Every orb uncovered so far had a handle—a key. Even the deceptively frail and ancient undead Li’kän had possessed one in guarding the first orb. Why hadn’t there been one in Bäalâle Seatt? Or perhaps there had been.

Had someone taken a key instead of the orb?

It made no sense until Wynn looked at the “compass” object in Jausiff’s hand. Could a key as a whole be used to track down an orb? If so, and if Sau’ilahk had gained a thôrhk left with the orb of Earth . . .

The bodies in Aupsha’s memory showed no signs of the way the wraith killed. None had been aged, left shriveled from devoured life, or even marked like young Nikolas with streaks of gray in his hair. Such details might not matter, though. Sau’ilahk might have arranged for human assistance.

“In your attempt to reach the underlevels,” she said to Aupsha, “how close did you get?”

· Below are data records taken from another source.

Proline biosynthesis in Woeseia oceani XK5

Genome GCF_001677435.1 (Gammaproteobacteria); 4 of 4 orthologous groups present.

- ProB, Glutamate 5-kinase (COG0263; EC 2.7.2.11): BA177_RS12005 (WP_068616511.1, 375 aa)
- ProA, Gamma-glutamyl phosphate reductase (COG0014; EC 1.2.1.41): BA177_RS12000 (WP_068616509.1, 426 aa)
- ProC, Pyrroline-5-carboxylate reductase (COG0345; EC 1.5.1.2): BA177_RS03185 (WP_068612748.1, 281 aa)
- OCDMu, Ornithine cyclodeaminase (COG2423; EC 4.3.1.12): BA177_RS00190 (WP_068611659.1, 315 aa), BA177_RS00925 (WP_068611918.1, 316 aa)
Proline biosynthesis in Photobacterium profundum SS9

Genome GCF_000196255.1 (Gammaproteobacteria); 4 of 4 orthologous groups present.

- ProB, Glutamate 5-kinase (COG0263; EC 2.7.2.11): PBPR_RS04240 (WP_011217589.1, 378 aa)
- ProA, Gamma-glutamyl phosphate reductase (COG0014; EC 1.2.1.41): PBPR_RS04245 (WP_011217590.1, 418 aa)
- ProC, Pyrroline-5-carboxylate reductase (COG0345; EC 1.5.1.2): PBPR_RS15995 (WP_011219714.1, 272 aa)
- OCDMu, Ornithine cyclodeaminase (COG2423; EC 4.3.1.12): PBPR_RS18495 (WP_011220135.1, 322 aa)
Organism: Haloterrigena turkmenica DSM 5511, genome GCF_000025325.1 (Euryarchaeota); 4 of 4 orthologous groups of one pathway present.

- ProB, Glutamate 5-kinase (COG0263; EC 2.7.2.11): HTUR_RS10875 (WP_012943377.1, 277 aa)
- ProA, Gamma-glutamyl phosphate reductase (COG0014; EC 1.2.1.41): HTUR_RS10880 (WP_012943378.1, 445 aa)
- ProC, Pyrroline-5-carboxylate reductase (COG0345; EC 1.5.1.2): HTUR_RS10870 (WP_012943376.1, 261 aa)
- OCDMu, Ornithine cyclodeaminase (COG2423; EC 4.3.1.12): HTUR_RS07535 (WP_012942722.1, 333 aa), HTUR_RS09465 (WP_012943097.1, 332 aa), HTUR_RS17825 (WP_012944727.1, 312 aa), HTUR_RS18035 (WP_012944769.1, 331 aa), HTUR_RS19965 (WP_012945142.1, 329 aa)

Pathway or system: Proline biosynthesis.
Proline biosynthesis in Chloracidobacterium thermophilum B

Genome GCF_000226295.1 (Acidobacteriota); 3 of 4 orthologous groups present.

- ProB, Glutamate 5-kinase (COG0263; EC 2.7.2.11): CABTHER_RS11680 (WP_014100856.1, 388 aa)
  L-glutamate + ATP = L-glutamyl 5-phosphate + ADP
- ProA, Gamma-glutamyl phosphate reductase (COG0014; EC 1.2.1.41): CABTHER_RS13880 (WP_014101304.1, 422 aa)
  L-glutamate 5-semialdehyde + phosphate + NADP(+) = L-glutamyl 5-phosphate + NADPH + H(+)
- ProC, Pyrroline-5-carboxylate reductase (COG0345; EC 1.5.1.2): CABTHER_RS13340 (WP_014101192.1, 271 aa)
  (1) L-proline + NAD(+) = (S)-1-pyrroline-5-carboxylate + NADH + 2 H(+). (2) L-proline + NADP(+) = (S)-1-pyrroline-5-carboxylate + NADPH + 2 H(+)
Not found in this genome: OCDMu (COG2423)
One subsystem of EMBL GEMs Thermacetogenium phaeum DSM 12270, a genome-scale metabolic model of Thermacetogenium phaeum DSM 12270: 26 reactions and 5 genes.
The model file names no subsystems; reactions are grouped by the subsystem or pathway that their identifiers have in BiGG, VMH, KEGG or MetaCyc.

- Acetyl-CoA + Tetradecanoyl-CoA (n-C14:0CoA) ⇌ 3-Oxohexadecanoyl-CoA + CoA in the cytosol. Acetyl-CoA C-acyltransferase (tetradecanoyl-CoA) (r) (EC 2.3.1.9), no gene assigned.
- Acetyl-CoA + ATP + Bicarbonate → ADP + H+ + Malonyl-CoA + Phosphate in the cytosol. Acetyl-CoA carboxylase (EC 6.4.1.2), no gene assigned.
- Acyl carrier protein + Malonyl-CoA ⇌ CoA + Malonyl-[acyl-carrier protein] in the cytosol. Malonyl-CoA-ACP transacylase (EC 2.3.1.86), encoded by WP_015050117.1 and WP_015050471.1.
- Acetyl-ACP + H+ + Malonyl-[acyl-carrier protein] → Acyl carrier protein + Acetoacetyl-ACP + CO2 in the cytosol. Beta-ketoacyl-ACP synthase (EC 2.3.1.86), encoded by WP_015050469.1 or WP_015050473.1.
- Acyl carrier protein + Acetyl-CoA ⇌ Acetyl-ACP + CoA in the cytosol. Acetyl-CoA ACP transacylase (EC 2.3.1.86), encoded by WP_015050469.1 or WP_015050473.1.
- Acetyl-CoA + H+ + Malonyl-[acyl-carrier protein] → Acetoacetyl-ACP + CO2 + CoA in the cytosol. Beta-ketoacyl-ACP synthase (2) (EC 2.3.1.180), encoded by WP_015050469.1 or WP_015050473.1.
- H+ + Malonyl-[acyl-carrier protein] → Acetyl-ACP + CO2 in the cytosol. Malonyl-ACP decarboxylase (EC 4.1.1.87), encoded by WP_015050469.1 or WP_015050473.1.
- FAD + Tetradecanoyl-CoA (n-C14:0CoA) ⇌ FADH2 + Trans-Tetradec-2-enoyl-CoA in the cytosol. Acyl-CoA dehydrogenase (tetradecanoyl-CoA) (EC 1.3.99.3), no gene assigned.
- Tetradecenoyl-CoA (n-C14:1CoA) ⇌ Trans-Tetradec-2-enoyl-CoA in the cytosol. 3-cis-2-trans-enoyl-CoA isomerase (EC 5.3.3.8), encoded by WP_015049376.1.
- FAD + Palmitoyl-CoA (n-C16:0CoA) ⇌ FADH2 + Trans-Hexadec-2-enoyl-CoA in the cytosol. Acyl-CoA dehydrogenase (hexadecanoyl-CoA) (EC 1.3.99.3), no gene assigned.
- Hexadecenoyl-CoA (n-C16:1CoA) ⇌ Trans-Hexadec-2-enoyl-CoA in the cytosol. 3-cis-2-trans-enoyl-CoA isomerase (EC 5.3.3.8), encoded by WP_015049376.1.
- (S)-3-Hydroxyhexadecanoyl-CoA ⇌ H2O + Trans-Hexadec-2-enoyl-CoA in the cytosol. 3-hydroxyacyl-CoA dehydratase (3-hydroxyhexadecanoyl-CoA) (EC 4.2.1.74), no gene assigned.
- Octadecenoyl-CoA (n-C18:1CoA) ⇌ Trans-Octadec-2-enoyl-CoA in the cytosol. 3-cis-2-trans-enoyl-CoA isomerase (EC 5.3.3.8), encoded by WP_015049376.1.
- (S)-3-Hydroxyhexadecanoyl-CoA + NAD+ → 3-Oxohexadecanoyl-CoA + H+ + NADH in the cytosol. 3-hydroxyacyl-CoA dehydrogenase (3-oxohexadecanoyl-CoA) (EC 1.1.1.35), encoded by WP_015049376.1.
- Acetoacetyl-CoA + H+ + NADH ⇌ (S)-3-Hydroxybutanoyl-CoA + NAD+ in the cytosol. 3-hydroxyacyl-CoA dehydrogenase (acetoacetyl-CoA) (EC 1.1.1.35), no gene assigned.
- (S)-3-Hydroxybutanoyl-CoA + NAD+ → Acetoacetyl-CoA + H+ + NADH in the cytosol. 3-hydroxyacyl-CoA dehydrogenase (acetoacetyl-CoA) (EC 1.1.1.35), encoded by WP_015049376.1.
- 3-Oxohexanoyl-CoA + H+ + NADH ⇌ (S)-3-Hydroxyhexanoyl-CoA + NAD+ in the cytosol. 3-hydroxyacyl-CoA dehydrogenase (3-oxohexanoyl-CoA) (EC 1.1.1.35), no gene assigned.
- (S)-3-Hydroxyhexanoyl-CoA + NAD+ → 3-Oxohexanoyl-CoA + H+ + NADH in the cytosol. 3-hydroxyacyl-CoA dehydrogenase (3-oxohexanoyl-CoA) (EC 1.1.1.35), encoded by WP_015049376.1.
- 3-Oxooctanoyl-CoA + H+ + NADH ⇌ (S)-3-Hydroxyoctanoyl-CoA + NAD+ in the cytosol. 3-hydroxyacyl-CoA dehydrogenase (3-oxooctanoyl-CoA) (EC 1.1.1.35), no gene assigned.
- (S)-3-Hydroxyoctanoyl-CoA + NAD+ → 3-Oxooctanoyl-CoA + H+ + NADH in the cytosol. 3-hydroxyacyl-CoA dehydrogenase (3-oxooctanoyl-CoA) (EC 1.1.1.35), encoded by WP_015049376.1.
- 3-Oxodecanoyl-CoA + H+ + NADH ⇌ (S)-3-Hydroxydecanoyl-CoA + NAD+ in the cytosol. 3-hydroxyacyl-CoA dehydrogenase (3-oxodecanoyl-CoA) (EC 1.1.1.35), no gene assigned.
- (S)-3-Hydroxydecanoyl-CoA + NAD+ → 3-Oxodecanoyl-CoA + H+ + NADH in the cytosol. 3-hydroxyacyl-CoA dehydrogenase (3-oxodecanoyl-CoA) (EC 1.1.1.35), encoded by WP_015049376.1.
- 3-Oxododecanoyl-CoA + H+ + NADH ⇌ (S)-3-Hydroxydodecanoyl-CoA + NAD+ in the cytosol. 3-hydroxyacyl-CoA dehydrogenase (3-oxododecanoyl-CoA) (EC 1.1.1.35), no gene assigned.
- (S)-3-Hydroxydodecanoyl-CoA + NAD+ → 3-Oxododecanoyl-CoA + H+ + NADH in the cytosol. 3-hydroxyacyl-CoA dehydrogenase (3-oxododecanoyl-CoA) (EC 1.1.1.35), encoded by WP_015049376.1.
- 3-Oxotetradecanoyl-CoA + H+ + NADH ⇌ (S)-3-Hydroxytetradecanoyl-CoA + NAD+ in the cytosol. 3-hydroxyacyl-CoA dehydrogenase (3-oxotetradecanoyl-CoA) (EC 1.1.1.35), no gene assigned.
- (S)-3-Hydroxytetradecanoyl-CoA + NAD+ → 3-Oxotetradecanoyl-CoA + H+ + NADH in the cytosol. 3-hydroxyacyl-CoA dehydrogenase (3-oxotetradecanoyl-CoA) (EC 1.1.1.35), encoded by WP_015049376.1.

Genes: WP_015050469.1, WP_015050473.1, WP_015049376.1, WP_015050117.1, WP_015050471.1

Subsystem: Membrane Lipid Metabolism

Aupsha’s eyes shifted toward Osha. “To the door around the end of the passage where he saw us. We have not found a way through it.”

“The only key to that door was taken by my brother,” Sherie added.

Wynn turned. “I need to get to that door. I need time there undisturbed to . . . to study it. Can you arrange this for me?”

Sherie watched Wynn for another three breaths. “And if this artifact is recovered, what would you do with it?”

Wynn couldn’t tell if that was a threat hiding behind a suspicious question. “I will take it far from here to where no one, including your brother, will ever see it again.”

Aupsha spun toward Wynn again, but Wynn looked away to Shade and then Osha.

“I’ll need you and Shade as well,” she added.

Neither of them responded, though a worried frown marred Osha’s expression.

There was only one way Wynn could determine whether the orb was below the keep. As to Sau’ilahk, if he was here, she wouldn’t be able to find him yet . . . not until nightfall.

Shade wasn’t going to like what Wynn had in mind, but at least Chane was still dormant and wouldn’t be there to argue.